microRNA set: AGUGGUC
Species: Homo sapiens
Database: miEAA, miRBase Seed family mature

microRNAs (2):
- hsa-miR-203b-5p
- hsa-miR-6718-5p
Organism: Caenorhabditis elegans
Source: WormBase anatomy annotations

Genes expressed here (1):
- dig-1 (Mesocentin): WBPaper00028377

Structure: SM3L.a
post-embryonic cell of pedigree SM3L.a
Identifier: WBbt:0007336
Parent terms: is a post-embryonic cell
Organism: Mus musculus
Source: Enrichr library MGI Mammalian Phenotype Level 4 2024
Set type: genes associated with a phenotype
Resource: http://www.informatics.jax.org/

Genes (68):
B3gnt5, Bcl2l11, Btk, C1qtnf3, C9orf72, CCL13, Ccr2, Cd22, Cd8b1, Cebpb, Chrna4, Chrnb2, Cxcr4, Cybb, Cyp19a1, Def6, Efs, Fasl, Fas, FCGR1A, Fcgr2b, Fgl2, Foxp3, Gba1, Gnai2,
Grk6, Hr, Hrh1, Ifih1, IGHA1, Ikzf1, Il2, Il2ra, Il4, Il4ra, Il6st, Itgb2, Itgb3, Lama2, Lcp2, Lgals3, Ly86, Lyn, Man2a1, Mavs, Mims2, Mmp25, Nfe2l2, Nfkbia, Pigr,
Pik3c2a, Pld4, Polb, Pparg, Ptpn6, Rasgrp1, Rassf5, Rubcn, Scarf1, Selp, Spta1, Stat1, Stat6, Tbc1d10c, Tlr8, Tnfsf13, Tnip1, Trex1

Gene set: Increased IgG Level MP:0002493
Organism: Mus musculus (genes given as human orthologs)
Source: Harmonizome dataset MPO Gene-Phenotype Associations
Set type: phenotype
Association: gene-phenotype associations from phenotyping studies of knockout mice
Measurement: association by various assays depending on phenotype

Genes (40):
PILRB IL18 HSPB8 SERPINE1 CXCL6 PGLYRP2 ARID5A SIGLEC1 MAVS IRAK2 TICAM1 IRAK4 IL1R1 CTSC C5AR1 TNF PELI1 TOLLIP IFIT2 MYD88 IRF5 TNFRSF1A TLR4 C3 SPP1
TXNDC2 PRKAB1 BBS12 CLIC4 NMU ENPP2 C3AR1 CD19 TRADD F3 STING1 CD14 FOXN1 UNC93B1 NFKBIB

Gene list: decreased circulating interleukin-6 level
reduction in the amount in the blood of a cytokine that stimulates the growth and differentiation of B-cells and is also a growth factor for hybridomas and plasmacytomas, and is produced by many different cells including T-cells, monocytes and fibroblasts (Mammalian Phenotype Ontology, MP_0008597)
Link: http://www.informatics.jax.org/searches/Phat.cgi?id=MP:0008597
SPHERICAL EQUIVALENT OR MYOPIA (AGE OF DIAGNOSIS)
Homo sapiens, Enrichr library GWAS Catalog 2025

Set type: genes mapped to variants associated with a trait
Resource: https://www.ebi.ac.uk/gwas

Genes (150):
ADAMTSL1, AKAP6, ALKAL1, ALKAL2, AMOTL2, ANTXR2, AP5B1, APH1B, API5, ARID2, ARL14EP, B4GALNT2, BICC1, BIN3, BMP2, BMP3, BMP4, C2CD5, C4BPA, CA8, CACNA1D, CAGE1, CAMKMT, CCL4, CCZ1B,
CD34, CD55, CDRT15, CFAP299, CLU, COL10A1, COL6A1, CYP26A1, DLG2, DNAJB12, DPP6, DRD1, DSCAML1, DYNLRB2, EFEMP1, EGR3, FBN1, FLT1, FNDC3B, FRMPD2, FSHB, GALNT15, GATAD2A, GJD2, GNB3,
GOLGA8B, GPC5, GPC6, GPD2, GRIA4, GRIK1, GRIN2B, GRM3, HAT1, HIVEP3, KAZALD1, KCNA4, KCNJ2, KCNJ5, KCNMA1, KCNQ5, KCTD15, KIRREL1, L3MBTL3, LAMA2, LRFN5, LRIT1, LRIT2, LRMDA, LRRC4C,
LSM14A, LYPLAL1, MAF, MED1, MEI1, METAP1D, METTL15, MEX3B, MPPED2, MVB12B, MYCN, MYO1D, MYO5B, MYOF, NCOA2, NDUFB1, NOG, NPAS3, NRIP1, NTM, PBX1, PCBP3, PCCA, PDE11A, PDE3A,
PLD5, PNPT1, POLR2A, PRSS56, PTPRR, PZP, RALY, RASGEF1B, RASGRF1, RBFOX1, RCBTB1, RD3L, RDH5, RNASEH2C, RNLS, RORB, SCAND3, SEMA3D, SEPTIN4, SETMAR, SH3GL2, SHISA6, SIX3, SLC14A2, SNTB1,
SSR1, ST18, ST8SIA1, SYN3, TBC1D3B, TCF7L2, TFAP2B, TFAP2D, TGFBR1, THRB, TJP2, TMC3, TMEM18, TMEM98, TNFSF12, TRAM1, TSPAN10, TTC8, USP25, VIPR2, ZBTB38, ZEB2, ZIC2, ZMAT4, ZNF366
microRNA set: negative regulation of transforming growth factor beta receptor signaling pathway (GO:0030512)
Species: Rattus norvegicus
Database: miEAA, GO Annotations mature

microRNAs (1):
rno-miR-101a-3p
Gene list: Regulation of Potassium Ion Transmembrane Transport (GO:1901379)
Species: Homo sapiens
Database: Enrichr library GO Biological Process 2026
Set type: genes annotated to a Gene Ontology biological process
Resource: http://www.geneontology.org/

Genes (39):
- AKAP6 (A-kinase anchoring protein 6)
- AKAP7 (A-kinase anchoring protein 7)
- AMIGO1 (adhesion molecule with Ig like domain 1)
- BIN1 (bridging integrator 1)
- CACNA1D (calcium voltage-gated channel subunit alpha1 D)
- CAV1 (caveolin 1)
- CAV3 (caveolin 3)
- CD63 (CD63 molecule)
- DLG1 (discs large MAGUK scaffold protein 1)
- DPP10 (dipeptidyl peptidase like 10)
- DPP6 (dipeptidyl peptidase like 6)
- FHL1 (four and a half LIM domains 1)
- FLNA (filamin A)
- GNB2 (G protein subunit beta 2)
- KCNAB1 (potassium voltage-gated channel subfamily A regulatory beta subunit 1)
- KCNAB2 (potassium voltage-gated channel subfamily A regulatory beta subunit 2)
- KCNAB3 (potassium voltage-gated channel subfamily A regulatory beta subunit 3)
- KCNE1 (potassium voltage-gated channel subfamily E regulatory subunit 1)
- KCNE2 (potassium voltage-gated channel subfamily E regulatory subunit 2)
- KCNE5 (potassium voltage-gated channel subfamily E regulatory subunit 5)
- KCNG1 (potassium voltage-gated channel modifier subfamily G member 1)
- KCNG3 (potassium voltage-gated channel modifier subfamily G member 3)
- KCNG4 (potassium voltage-gated channel modifier subfamily G member 4)
- KCNH2 (potassium voltage-gated channel subfamily H member 2)
- KCNIP1 (potassium voltage-gated channel interacting protein 1)
- KCNIP2 (potassium voltage-gated channel interacting protein 2)
- KCNIP3 (potassium voltage-gated channel interacting protein 3)
- KCNIP4 (potassium voltage-gated channel interacting protein 4)
- KCNN2 (potassium calcium-activated channel subfamily N member 2)
- KCNN4 (potassium calcium-activated channel subfamily N member 4)
- KCNQ1 (potassium voltage-gated channel subfamily Q member 1)
- KCNS1 (potassium voltage-gated channel modifier subfamily S member 1)
- KCNS2 (potassium voltage-gated channel modifier subfamily S member 2)
- KCNS3 (potassium voltage-gated channel modifier subfamily S member 3)
- NEDD4L (NEDD4 like E3 ubiquitin protein ligase)
- NOS1AP (nitric oxide synthase 1 adaptor protein)
- OXSR1 (oxidative stress responsive kinase 1)
- STK39 (serine/threonine kinase 39)
- YWHAE (tyrosine 3-monooxygenase/tryptophan 5-monooxygenase activation protein epsilon)
Organism: Homo sapiens
Source: Enrichr
Each entry lists subunits of a protein complex or assembly.

CDH1-CKS1B complex (human): CDH1, CKS1B
CDH1-SKP2 complex (human): CDH1, SKP2
CDK2-CCNA2 complex (human): CCNA2, CDK2
CDK2-CCNE1 complex (human): CCNE1, CDK2
CDK8-CyclinC-Mediator complex (human): CDK8, CCNC
CEBPE-E2F1-RB1 complex (human): RB1, CEBPE, E2F1
CENP-A nucleosome associated complex (human): CENPH, CENPC, CENPU, CENPM, CENPN, CENPT
CERF complex (CECR2-containing remodeling factor complex) (human): CECR2, SMARCA1
CFTR-NHERF-beta(2)AR signaling complex (human): ADRB2, NHERF1, CFTR
CHL2-BMP2 complex (human): BMP2, CHRDL2
CHL2-BMP2-TSG complex (human): TWSG1, BMP2, CHRDL2
CHUK-IQGAP2-AKAP8L-RELA-TNIP2 complex (human): RELA, TNIP2, CHUK, AKAP8L, IQGAP2
CIN85 homotetramer complex (human): SH3KBP1
CIN85-BLNK complex (human): SH3KBP1, BLNK
CIN85-SH3GL3-CBL complex (human): SH3KBP1, CBL, SH3GL3
CNK1 homodimer complex (human): CNKSR1
CNK1-SRC-RAF1 complex (human): CNKSR1, SRC, RAF1
CNTF-CNTFR-gp130-LIFR complex (human): CNTFR, LIFR, IL6ST, ZFP91-CNTF
COG1-COG8 subcomplex (human): PDF, COG1
COG1-COG8-COG2-COG3-COG4 subcomplex (human): PDF, COG4, COG3, COG2, COG1
COG1-COG8-COG5-COG6-COG7 subcomplex (human): PDF, COG7, COG6, COG5, COG1
COG2-COG3-COG4 subcomplex (human): COG4, COG3, COG2
COG5-COG6-COG7 subcomplex (human): COG7, COG6, COG5
CRB1-MPP5-INADL complex (human): CRB1, PALS1, PATJ
CREBBP-SMAD2 hexameric complex (human): SMAD2, CREBBP
CREBBP-SMAD2-SMAD4 pentameric complex (human): SMAD2, CREBBP, SMAD4
CREBBP-SMAD3 hexameric complex (human): SMAD3, CREBBP
CREBBP-SMAD3-SMAD4 pentameric complex (human): SMAD3, CREBBP, SMAD4
CRK-BCAR1-DOCK1 complex (human): CRK, DOCK1, BCAR1
CRKII-C3G complex (human): CRK, RAPGEF1
CRLR-RAMP1 complex (human): CALCRL, RAMP1
CRLR-RAMP2 complex (human): CALCRL, RAMP2
CRLR-RAMP3 complex (human): RAMP3, CALCRL
CRM1-RAN-PHAX-CBC complex (cap binding complex) (human): XPO1, NCBP2, NCBP1, PHAX, RAN
CRM1-Survivin mitotic complex (human): XPO1, BIRC5
CRM1-Survivin-AuroraB mitotic complex (human): XPO1, BIRC5, AURKB
CRMP-MICAL-PlexinA1 complex, induced by SEMA3A (human): MICAL1, CRMP1, PLXNA1
CS-MAP3K7IP1-MAP3K7IP2 complex (human): TAB2, TAB1, CS
CTCF-nucleophosmin complex (human): LOC440577, CTCF
CTF18-CTF8-DCC1-RFC3 complex (human): CHTF8, RFC3, DSCC1, CHTF18

Collection: CORUM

==========

For each line in the data that contains the string "CALCRL", give a copy of that line.

OUTPUT:
CRLR-RAMP1 complex (human): CALCRL, RAMP1
CRLR-RAMP2 complex (human): CALCRL, RAMP2
CRLR-RAMP3 complex (human): RAMP3, CALCRL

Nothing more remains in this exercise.